Paul Gauguin: With Sixpences Beneath a Visiting Moon

The Writings of a Savage by Paul Gauguin

With sixpences beneath a visiting moon, Gauguin could produce wonder. He was an artist in an endless pursuit of the rising sun at the dawn of a day with a flaming glory in dazzling magnificence. He was an intellectual with a wealth of knowledge drawn from a wide range of reading and classical Jesuit education. Gauguin was a man of irony, with contrasting colors reflected in the soul’s spectrum, from the passionate red to the sanguine blue, hopeful green, and melancholic purple, which is why he left Vincent Van Gogh alone in Arles, in never-ending loneliness. He craved recognition in a grand salon, yet he longed for independence on an island beneath an ancient sun. So, naturally, I wanted to know about Gauguin from his own writings, not from another in the form of a biography. Hence, The Writings of a Savage by Paul Gauguin.

The book is an attractive compendium of mostly letters to his select few friends and, occasionally, to his wife, as well as essays and articles on the arts and religion, demonstrating Gauguin’s erudition and introspection. While reading the book, I could not help but think that if he had been a professional journalist or an art critic, his artistic talent would have basked in the glorious dawn sun rather than a struggling painter always on the verge of starvation. But most of all, what I wanted to know was if Gauguin had cut off Gogh’s ear, as I heard the rumor. Before reading this book, I had already assumed Gauguin was a man of temper because his image was incompatible with the Dutch painter’s delicate, sophisticated, and sensitive appearance and temperament. But while my prejudice was not entirely faulty, Gauguin proved himself innocent as he talked about it before his impending death away from civilization. Besides, my reading of Gauguin’s writings convinced me that he was not culpable for the injury, even if some like to assemble circumstantial rumors to make the French pariah artist appear jealous and violent toward the suffering Dutch genius. Gauguin might have been passionate, but his passion is directed toward his artistic creation of the worlds he sees in his mind, while the snobbishness of critics and bureaucrats curates the works of painters who know nothing about the arts.
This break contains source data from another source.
Organism: Pseudomonas savastanoi pv. phaseolicola (strain 1448A / Race 6) (Pseudomonas syringae pv. phaseolicola (strain 1448A / Race 6))

Sub-pathway: L-leucine from 3-methyl-2-oxobutanoate
Step 1 of 4: 2-isopropylmalate synthase, gene leuA (PSPPH_1329), UniProt Q48LY5, EC 2.3.3.13
  3-methyl-2-oxobutanoate + acetyl-CoA + H2O = (2S)-2-isopropylmalate + CoA + H(+) [RHEA:21524]
  Cofactors: Mg(2+)
  Location: Cytoplasm
  Evidence for the pathway: by sequence model
Step 2 of 4: 3-isopropylmalate dehydratase large subunit, gene leuC (PSPPH_1952), UniProt Q48K99, EC 4.2.1.33
  (2R,3S)-3-isopropylmalate = (2S)-2-isopropylmalate [RHEA:32287]
  Cofactors: [4Fe-4S] cluster
  Function: Catalyzes the isomerization between 2-isopropylmalate and 3-isopropylmalate, via the formation of 2-isopropylmaleate.
  Evidence for the pathway: by sequence model
Step 2 of 4: 3-isopropylmalate dehydratase small subunit, gene leuD (PSPPH_1953), UniProt Q48K98, EC 4.2.1.33
  (2R,3S)-3-isopropylmalate = (2S)-2-isopropylmalate [RHEA:32287]
  Evidence for the pathway: by sequence model
Step 3 of 4: 3-isopropylmalate dehydrogenase, gene leuB (PSPPH_1954), UniProt Q48K97, EC 1.1.1.85
  (2R,3S)-3-isopropylmalate + NAD(+) = 4-methyl-2-oxopentanoate + CO2 + NADH [RHEA:32271]
  Cofactors: Mg(2+), Mn(2+)
  Location: Cytoplasm
  Evidence for the pathway: by sequence model

Pathway: L-leucine biosynthesis (amino-acid biosynthesis) in Pseudomonas savastanoi pv. phaseolicola (strain 1448A / Race 6) (Pseudomonas syringae pv. phaseolicola (strain 1448A / Race 6)).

Imagination, innovation, and independence are the jewels of Gauguin’s prime colors that create his artistic Elysium. Gauguin was liberal in social stance, especially against clericalism, but sovereign in his artistic philosophy that how to draw doesn’t mean an exact copy of the figure because that’s not the purpose of art for art’s sake. As the title suggests, Gauguin was a noble savage who, as a disciple of Rousseau, returned to a primordial state of humanity to escape the over-intellectualized inertia of civilization, which depreciated and ignored his art. I still can’t say the book converted me to the cult of his paintings, which differ from those of Renoir, Monet, and Pissarro. But the book is a medium of looking through the labyrinth Gauguin has built, leading to his secret garden, wondrously vibrant and dazzlingly radiant.